Copy nothing but the lines below running from the line containing "KEGG pathway chrt00030" through the line containing "Class: Metabolism > Carbohydrate metabolism", both end lines included.

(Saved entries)
○ ○ ○ ○
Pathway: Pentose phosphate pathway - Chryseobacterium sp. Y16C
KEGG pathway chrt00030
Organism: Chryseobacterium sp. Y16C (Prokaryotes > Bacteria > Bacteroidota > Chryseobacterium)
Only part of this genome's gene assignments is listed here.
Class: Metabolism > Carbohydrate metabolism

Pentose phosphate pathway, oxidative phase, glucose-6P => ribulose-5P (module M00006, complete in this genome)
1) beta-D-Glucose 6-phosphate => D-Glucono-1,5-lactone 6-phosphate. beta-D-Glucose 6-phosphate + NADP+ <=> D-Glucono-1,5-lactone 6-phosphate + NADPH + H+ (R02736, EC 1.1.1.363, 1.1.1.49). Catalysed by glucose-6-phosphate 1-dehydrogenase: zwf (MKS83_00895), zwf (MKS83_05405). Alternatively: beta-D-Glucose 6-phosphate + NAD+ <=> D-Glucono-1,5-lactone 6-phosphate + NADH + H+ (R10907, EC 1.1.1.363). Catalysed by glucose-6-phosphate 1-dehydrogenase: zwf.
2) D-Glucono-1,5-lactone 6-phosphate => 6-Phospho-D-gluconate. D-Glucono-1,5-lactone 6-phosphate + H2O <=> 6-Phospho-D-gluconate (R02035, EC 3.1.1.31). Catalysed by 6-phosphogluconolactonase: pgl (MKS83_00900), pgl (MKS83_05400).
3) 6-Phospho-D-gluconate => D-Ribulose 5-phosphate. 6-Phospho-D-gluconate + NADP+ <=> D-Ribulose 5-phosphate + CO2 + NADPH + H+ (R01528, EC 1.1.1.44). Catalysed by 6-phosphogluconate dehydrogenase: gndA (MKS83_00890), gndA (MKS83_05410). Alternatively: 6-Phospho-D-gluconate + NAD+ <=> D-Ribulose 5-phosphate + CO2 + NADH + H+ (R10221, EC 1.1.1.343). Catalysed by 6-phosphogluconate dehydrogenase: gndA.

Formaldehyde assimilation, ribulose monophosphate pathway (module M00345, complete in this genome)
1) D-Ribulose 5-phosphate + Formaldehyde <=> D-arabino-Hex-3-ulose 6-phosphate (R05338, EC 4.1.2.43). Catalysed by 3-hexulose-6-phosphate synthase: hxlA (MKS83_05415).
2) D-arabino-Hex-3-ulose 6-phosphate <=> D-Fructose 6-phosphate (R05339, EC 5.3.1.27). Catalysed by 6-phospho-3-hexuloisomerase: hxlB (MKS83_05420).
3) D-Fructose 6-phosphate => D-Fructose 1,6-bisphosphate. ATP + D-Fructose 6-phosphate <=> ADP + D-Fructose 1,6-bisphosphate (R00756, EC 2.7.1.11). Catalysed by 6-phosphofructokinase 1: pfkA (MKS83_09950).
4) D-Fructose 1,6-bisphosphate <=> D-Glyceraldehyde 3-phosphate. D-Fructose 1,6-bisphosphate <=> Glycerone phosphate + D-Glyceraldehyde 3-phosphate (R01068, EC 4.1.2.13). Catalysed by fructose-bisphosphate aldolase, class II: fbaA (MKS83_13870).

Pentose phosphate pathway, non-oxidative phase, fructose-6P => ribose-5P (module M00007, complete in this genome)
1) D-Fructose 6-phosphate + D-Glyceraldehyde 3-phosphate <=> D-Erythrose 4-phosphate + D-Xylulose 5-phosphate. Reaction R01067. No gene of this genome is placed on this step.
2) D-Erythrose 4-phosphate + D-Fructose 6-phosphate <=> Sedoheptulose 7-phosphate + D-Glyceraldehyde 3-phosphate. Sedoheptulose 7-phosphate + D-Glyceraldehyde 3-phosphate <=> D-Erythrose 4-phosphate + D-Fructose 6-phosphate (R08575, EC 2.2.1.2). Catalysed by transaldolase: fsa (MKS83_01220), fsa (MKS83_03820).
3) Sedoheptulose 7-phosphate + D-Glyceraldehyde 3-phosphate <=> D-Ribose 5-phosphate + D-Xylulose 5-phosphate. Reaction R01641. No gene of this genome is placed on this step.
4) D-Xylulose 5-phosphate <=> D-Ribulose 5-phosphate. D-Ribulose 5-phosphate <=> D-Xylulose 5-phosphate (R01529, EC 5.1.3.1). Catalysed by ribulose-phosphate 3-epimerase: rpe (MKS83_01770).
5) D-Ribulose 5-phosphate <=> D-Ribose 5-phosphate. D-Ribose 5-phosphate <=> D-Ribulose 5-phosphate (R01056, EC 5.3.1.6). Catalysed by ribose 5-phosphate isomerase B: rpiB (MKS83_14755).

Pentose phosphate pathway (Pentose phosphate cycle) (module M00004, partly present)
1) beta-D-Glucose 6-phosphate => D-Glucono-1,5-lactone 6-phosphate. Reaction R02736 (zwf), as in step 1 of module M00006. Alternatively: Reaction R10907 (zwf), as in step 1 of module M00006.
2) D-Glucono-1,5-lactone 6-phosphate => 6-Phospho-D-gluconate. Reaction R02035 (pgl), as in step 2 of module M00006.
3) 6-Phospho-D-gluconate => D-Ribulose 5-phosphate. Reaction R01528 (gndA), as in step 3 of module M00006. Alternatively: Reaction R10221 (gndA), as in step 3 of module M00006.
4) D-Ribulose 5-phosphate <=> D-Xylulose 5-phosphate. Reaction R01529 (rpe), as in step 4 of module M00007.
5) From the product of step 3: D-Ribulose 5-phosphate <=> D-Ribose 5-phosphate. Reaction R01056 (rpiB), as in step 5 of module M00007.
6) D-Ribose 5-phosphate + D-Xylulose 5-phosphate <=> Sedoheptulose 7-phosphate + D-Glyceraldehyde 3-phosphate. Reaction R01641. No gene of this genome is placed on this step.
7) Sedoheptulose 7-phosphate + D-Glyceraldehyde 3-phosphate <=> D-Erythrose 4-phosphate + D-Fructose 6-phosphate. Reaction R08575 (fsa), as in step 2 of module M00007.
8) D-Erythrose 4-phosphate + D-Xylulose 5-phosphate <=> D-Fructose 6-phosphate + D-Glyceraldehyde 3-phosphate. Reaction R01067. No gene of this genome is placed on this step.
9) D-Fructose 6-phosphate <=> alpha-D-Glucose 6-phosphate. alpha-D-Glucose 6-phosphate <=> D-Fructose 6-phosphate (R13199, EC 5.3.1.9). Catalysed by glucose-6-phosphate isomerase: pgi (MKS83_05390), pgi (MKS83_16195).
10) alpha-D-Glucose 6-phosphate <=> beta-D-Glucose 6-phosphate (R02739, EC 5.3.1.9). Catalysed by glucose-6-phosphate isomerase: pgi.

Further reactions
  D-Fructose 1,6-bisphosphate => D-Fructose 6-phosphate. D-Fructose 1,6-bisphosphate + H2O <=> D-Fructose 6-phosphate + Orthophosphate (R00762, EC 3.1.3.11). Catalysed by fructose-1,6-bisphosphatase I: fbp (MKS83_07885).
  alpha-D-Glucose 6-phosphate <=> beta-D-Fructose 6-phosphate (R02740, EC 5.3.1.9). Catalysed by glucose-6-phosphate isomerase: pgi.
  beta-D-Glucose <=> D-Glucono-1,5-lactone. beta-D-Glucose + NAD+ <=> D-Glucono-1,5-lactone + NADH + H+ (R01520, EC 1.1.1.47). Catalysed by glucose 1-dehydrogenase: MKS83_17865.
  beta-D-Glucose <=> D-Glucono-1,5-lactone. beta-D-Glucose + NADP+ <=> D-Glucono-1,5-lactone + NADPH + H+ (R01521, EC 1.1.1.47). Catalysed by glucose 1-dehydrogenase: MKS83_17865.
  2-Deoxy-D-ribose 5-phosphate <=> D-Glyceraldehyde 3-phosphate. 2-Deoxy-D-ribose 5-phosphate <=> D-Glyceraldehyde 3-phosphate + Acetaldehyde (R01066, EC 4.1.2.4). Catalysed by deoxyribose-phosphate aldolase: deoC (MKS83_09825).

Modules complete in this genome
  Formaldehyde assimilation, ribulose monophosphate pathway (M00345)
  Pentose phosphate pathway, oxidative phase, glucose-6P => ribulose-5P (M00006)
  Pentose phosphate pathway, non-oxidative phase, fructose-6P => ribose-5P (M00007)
○ ○ ○ ○
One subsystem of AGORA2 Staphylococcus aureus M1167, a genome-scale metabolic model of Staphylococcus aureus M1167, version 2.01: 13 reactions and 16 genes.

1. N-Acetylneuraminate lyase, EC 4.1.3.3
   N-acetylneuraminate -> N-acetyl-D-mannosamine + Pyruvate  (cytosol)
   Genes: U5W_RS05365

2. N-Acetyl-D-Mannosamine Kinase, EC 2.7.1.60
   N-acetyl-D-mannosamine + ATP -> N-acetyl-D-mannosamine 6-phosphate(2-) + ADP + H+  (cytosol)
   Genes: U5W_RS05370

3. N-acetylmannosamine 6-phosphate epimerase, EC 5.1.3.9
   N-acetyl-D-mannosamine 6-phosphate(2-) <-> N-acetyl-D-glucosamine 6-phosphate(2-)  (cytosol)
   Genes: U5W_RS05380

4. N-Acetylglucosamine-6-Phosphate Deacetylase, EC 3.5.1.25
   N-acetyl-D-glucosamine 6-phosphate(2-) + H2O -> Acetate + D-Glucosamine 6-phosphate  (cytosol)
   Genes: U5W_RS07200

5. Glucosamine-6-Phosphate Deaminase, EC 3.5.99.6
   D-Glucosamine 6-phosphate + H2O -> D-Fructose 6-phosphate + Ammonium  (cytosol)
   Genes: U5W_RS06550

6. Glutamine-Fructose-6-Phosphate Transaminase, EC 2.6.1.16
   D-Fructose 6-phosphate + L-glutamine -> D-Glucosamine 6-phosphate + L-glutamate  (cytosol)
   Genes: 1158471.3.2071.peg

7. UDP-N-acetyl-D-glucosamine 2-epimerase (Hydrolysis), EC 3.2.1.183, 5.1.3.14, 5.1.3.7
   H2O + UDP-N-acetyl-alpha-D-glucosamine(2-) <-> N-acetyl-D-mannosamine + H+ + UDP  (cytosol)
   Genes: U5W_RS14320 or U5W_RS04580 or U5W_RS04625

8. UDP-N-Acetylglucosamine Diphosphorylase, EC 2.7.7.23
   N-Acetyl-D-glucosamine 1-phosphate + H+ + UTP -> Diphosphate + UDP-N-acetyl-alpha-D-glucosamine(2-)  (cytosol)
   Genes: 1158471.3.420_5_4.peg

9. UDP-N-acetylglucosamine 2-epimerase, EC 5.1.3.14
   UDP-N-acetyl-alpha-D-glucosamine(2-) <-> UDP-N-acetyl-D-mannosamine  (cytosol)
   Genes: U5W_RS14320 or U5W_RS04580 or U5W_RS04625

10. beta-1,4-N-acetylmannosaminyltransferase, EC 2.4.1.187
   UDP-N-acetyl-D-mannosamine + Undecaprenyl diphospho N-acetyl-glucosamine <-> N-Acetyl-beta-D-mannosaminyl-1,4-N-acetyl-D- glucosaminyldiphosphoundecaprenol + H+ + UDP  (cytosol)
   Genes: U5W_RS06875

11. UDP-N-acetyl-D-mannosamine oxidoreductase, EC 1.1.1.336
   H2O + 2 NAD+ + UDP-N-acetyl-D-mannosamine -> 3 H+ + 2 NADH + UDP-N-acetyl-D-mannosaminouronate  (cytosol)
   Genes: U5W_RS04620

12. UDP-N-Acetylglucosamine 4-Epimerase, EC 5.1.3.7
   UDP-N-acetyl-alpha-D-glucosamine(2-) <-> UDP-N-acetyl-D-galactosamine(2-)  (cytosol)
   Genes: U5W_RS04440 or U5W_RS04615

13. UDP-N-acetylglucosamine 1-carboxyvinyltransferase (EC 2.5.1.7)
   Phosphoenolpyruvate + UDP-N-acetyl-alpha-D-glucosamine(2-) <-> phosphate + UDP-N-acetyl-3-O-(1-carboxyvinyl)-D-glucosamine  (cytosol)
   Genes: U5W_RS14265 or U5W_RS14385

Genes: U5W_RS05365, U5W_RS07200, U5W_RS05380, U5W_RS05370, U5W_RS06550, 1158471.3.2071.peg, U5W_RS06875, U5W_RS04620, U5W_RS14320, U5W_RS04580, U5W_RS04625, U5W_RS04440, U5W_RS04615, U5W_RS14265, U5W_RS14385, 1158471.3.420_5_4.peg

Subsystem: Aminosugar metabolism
○ ○ ○ ○
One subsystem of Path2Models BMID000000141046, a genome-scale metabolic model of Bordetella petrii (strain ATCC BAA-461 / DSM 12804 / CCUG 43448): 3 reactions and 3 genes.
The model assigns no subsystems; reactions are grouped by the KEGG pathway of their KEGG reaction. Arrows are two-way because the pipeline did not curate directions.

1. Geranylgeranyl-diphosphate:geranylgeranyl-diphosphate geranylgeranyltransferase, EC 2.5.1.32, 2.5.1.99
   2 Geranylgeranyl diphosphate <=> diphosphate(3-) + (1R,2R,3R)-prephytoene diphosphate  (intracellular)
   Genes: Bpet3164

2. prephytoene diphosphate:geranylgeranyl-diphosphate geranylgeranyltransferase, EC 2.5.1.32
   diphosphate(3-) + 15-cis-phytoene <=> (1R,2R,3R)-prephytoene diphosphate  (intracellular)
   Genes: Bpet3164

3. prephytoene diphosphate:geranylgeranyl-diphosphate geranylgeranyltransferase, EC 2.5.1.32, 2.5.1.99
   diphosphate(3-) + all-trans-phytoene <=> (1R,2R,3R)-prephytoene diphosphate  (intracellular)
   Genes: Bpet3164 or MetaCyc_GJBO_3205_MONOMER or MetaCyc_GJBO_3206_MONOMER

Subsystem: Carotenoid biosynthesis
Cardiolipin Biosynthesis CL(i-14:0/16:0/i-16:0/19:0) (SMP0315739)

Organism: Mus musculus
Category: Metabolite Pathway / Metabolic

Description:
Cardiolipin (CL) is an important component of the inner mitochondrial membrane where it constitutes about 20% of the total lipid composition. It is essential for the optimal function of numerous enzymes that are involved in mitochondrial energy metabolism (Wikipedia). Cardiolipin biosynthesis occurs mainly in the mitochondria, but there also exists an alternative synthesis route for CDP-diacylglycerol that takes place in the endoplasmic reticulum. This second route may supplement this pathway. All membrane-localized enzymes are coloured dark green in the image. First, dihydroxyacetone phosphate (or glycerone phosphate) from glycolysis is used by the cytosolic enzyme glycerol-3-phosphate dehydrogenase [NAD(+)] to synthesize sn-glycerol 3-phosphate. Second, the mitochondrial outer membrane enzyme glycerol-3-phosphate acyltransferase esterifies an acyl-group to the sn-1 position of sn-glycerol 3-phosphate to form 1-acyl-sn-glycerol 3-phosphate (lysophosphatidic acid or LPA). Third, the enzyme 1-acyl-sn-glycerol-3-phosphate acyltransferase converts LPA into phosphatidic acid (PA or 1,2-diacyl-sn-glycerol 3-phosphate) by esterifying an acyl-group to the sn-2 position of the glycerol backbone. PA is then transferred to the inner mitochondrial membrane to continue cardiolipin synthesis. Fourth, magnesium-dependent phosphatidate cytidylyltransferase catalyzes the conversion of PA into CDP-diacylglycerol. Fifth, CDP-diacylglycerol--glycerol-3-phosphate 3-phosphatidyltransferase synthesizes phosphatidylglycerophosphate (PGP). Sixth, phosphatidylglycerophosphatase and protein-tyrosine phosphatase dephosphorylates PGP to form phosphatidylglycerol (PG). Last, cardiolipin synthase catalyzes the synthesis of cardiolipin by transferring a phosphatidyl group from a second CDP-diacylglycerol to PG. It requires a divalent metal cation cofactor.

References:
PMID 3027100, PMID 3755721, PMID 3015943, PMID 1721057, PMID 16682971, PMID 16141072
○ ○ ○ ○
→ **Reply**
KEGG pathway chrt00030
Organism: Chryseobacterium sp. Y16C (Prokaryotes > Bacteria > Bacteroidota > Chryseobacterium)
Only part of this genome's gene assignments is listed here.
Class: Metabolism > Carbohydrate metabolism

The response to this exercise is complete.